TASK TO COMPLETE
The entries below are to be returned exactly. Include all of them.

*** THE DATA ***

Organism: Homo sapiens
Source: ChEA3 benchmark signatures
Content: genes that go up after a single transcription factor is knocked out, knocked down or overexpressed (GEO study)

Genes (222):
ABCA12, ABCC5, ABHD2, ACADVL, ACTB, ACTG1, ACTN4, ADGRG6, ADK, AGR2, AHNAK, AKAP13, AKR1C3, ALCAM, ALDOA, AMOTL1, ANK3, ANXA1, ANXA2, ANXA5, AP2B1, AREG, ARL6IP5, ATOSA, ATP1A1,
ATP1B1, ATP6V1A, ATP9A, BASP1, BBX, BCAS1, BNIPL, CAV1, CAV2, CCNG2, CD109, CD24, CDC50A, CDKN1A, CDV3, CHD3, CLDN4, CLU, CMBL, COL4A5, COL5A2, CRYBG1, CSRP1, CST3, CTNND1,
DAAM1, DDX5, DECR1, DKK1, DNAJC10, DSG2, DSP, DST, DSTN, DYNC1H1, ECH1, EEF1A1, EEF2, EEIG2, EIF3E, ELAPOR1, ELOVL2, ENSA, FILIP1L, FLNA, FLNB, FOS, FTH1, FXYD3, G6PD,
GABARAP, GASK1B, GATA3, GLUL, GPRC5A, GREB1, GSN, H1-0, H1-10, H1-2, H2AC19, H2AJ, H2BC21, H3-3B, HIPK2, HSPB1, ID1, IDH1, IGFBP2, IGFBP5, IGSF1, IGSF3, INPP4B, IQGAP1, IRS1,
ISOC1, ITGB4, ITPRID2, JAK1, KIAA1217, KIAA1328, KRT19, KRT80, KYNU, LAMC1, LIMA1, LMNA, LYPD3, MAGED2, MAN1A2, MBTPS1, MCL1, METAP2, MGP, MGST1, MLLT11, MLPH, MORF4L2, MT-CO1, MTDH,
MTRNR2L12, MTRNR2L8, MYH9, MYL12A, MYL12B, MYL6, MYO1B, MYOF, NCOA3, NEBL, NMD3, NOP53, NOTCH2, NRCAM, NUMA1, OSGIN2, PABPC1, PALLD, PAPSS2, PARD6B, PERP, PGR, PIK3R3, PIP4K2A, PKIB,
PKM, PLS1, POLR1G, POLR2A, PPIA, PPL, PPM1H, PRLR, PTPRF, PTPRK, RAB31, REEP5, RFX5, RHOB, RHOC, RPL13A, RPL15, RPL3, RPL37A, RPL41, RPL8, RPS6, RTN4, S100A10, S100A11,
S100A9, SELENBP1, SEMA3C, SFXN2, SLC11A2, SLC25A24, SLC4A10, SLC5A6, SLC6A14, SLC7A2, SMARCA2, SMIM14, SOX4, SPTBN1, SPTBN2, SPTSSB, SUCO, SULF1, SYBU, SYTL5, TACSTD2, TAGLN2, TAX1BP1, TCAF1, TMOD3,
TMSB10, TMSB4X, TNFRSF12A, TOP2B, TOX4, TPBG, TPD52, TRIM33, TUBA1A, TXNIP, TXNRD1, UBC, UBE2H, UBL3, UTRN, VAV3, VCL, WDR72, WWP1, ZMYND8, ZNF217, ZNF703

Experiment: ZNF217 SIRNA MCF7 HUMAN GSE58326 RNASEQ UP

***

SOLUTION FOR THIS TASK
Organism: Homo sapiens
Source: ChEA3 benchmark signatures
Content: genes that go up after a single transcription factor is knocked out, knocked down or overexpressed (GEO study)

Genes (222):
ABCA12, ABCC5, ABHD2, ACADVL, ACTB, ACTG1, ACTN4, ADGRG6, ADK, AGR2, AHNAK, AKAP13, AKR1C3, ALCAM, ALDOA, AMOTL1, ANK3, ANXA1, ANXA2, ANXA5, AP2B1, AREG, ARL6IP5, ATOSA, ATP1A1,
ATP1B1, ATP6V1A, ATP9A, BASP1, BBX, BCAS1, BNIPL, CAV1, CAV2, CCNG2, CD109, CD24, CDC50A, CDKN1A, CDV3, CHD3, CLDN4, CLU, CMBL, COL4A5, COL5A2, CRYBG1, CSRP1, CST3, CTNND1,
DAAM1, DDX5, DECR1, DKK1, DNAJC10, DSG2, DSP, DST, DSTN, DYNC1H1, ECH1, EEF1A1, EEF2, EEIG2, EIF3E, ELAPOR1, ELOVL2, ENSA, FILIP1L, FLNA, FLNB, FOS, FTH1, FXYD3, G6PD,
GABARAP, GASK1B, GATA3, GLUL, GPRC5A, GREB1, GSN, H1-0, H1-10, H1-2, H2AC19, H2AJ, H2BC21, H3-3B, HIPK2, HSPB1, ID1, IDH1, IGFBP2, IGFBP5, IGSF1, IGSF3, INPP4B, IQGAP1, IRS1,
ISOC1, ITGB4, ITPRID2, JAK1, KIAA1217, KIAA1328, KRT19, KRT80, KYNU, LAMC1, LIMA1, LMNA, LYPD3, MAGED2, MAN1A2, MBTPS1, MCL1, METAP2, MGP, MGST1, MLLT11, MLPH, MORF4L2, MT-CO1, MTDH,
MTRNR2L12, MTRNR2L8, MYH9, MYL12A, MYL12B, MYL6, MYO1B, MYOF, NCOA3, NEBL, NMD3, NOP53, NOTCH2, NRCAM, NUMA1, OSGIN2, PABPC1, PALLD, PAPSS2, PARD6B, PERP, PGR, PIK3R3, PIP4K2A, PKIB,
PKM, PLS1, POLR1G, POLR2A, PPIA, PPL, PPM1H, PRLR, PTPRF, PTPRK, RAB31, REEP5, RFX5, RHOB, RHOC, RPL13A, RPL15, RPL3, RPL37A, RPL41, RPL8, RPS6, RTN4, S100A10, S100A11,
S100A9, SELENBP1, SEMA3C, SFXN2, SLC11A2, SLC25A24, SLC4A10, SLC5A6, SLC6A14, SLC7A2, SMARCA2, SMIM14, SOX4, SPTBN1, SPTBN2, SPTSSB, SUCO, SULF1, SYBU, SYTL5, TACSTD2, TAGLN2, TAX1BP1, TCAF1, TMOD3,
TMSB10, TMSB4X, TNFRSF12A, TOP2B, TOX4, TPBG, TPD52, TRIM33, TUBA1A, TXNIP, TXNRD1, UBC, UBE2H, UBL3, UTRN, VAV3, VCL, WDR72, WWP1, ZMYND8, ZNF217, ZNF703

Experiment: ZNF217 SIRNA MCF7 HUMAN GSE58326 RNASEQ UP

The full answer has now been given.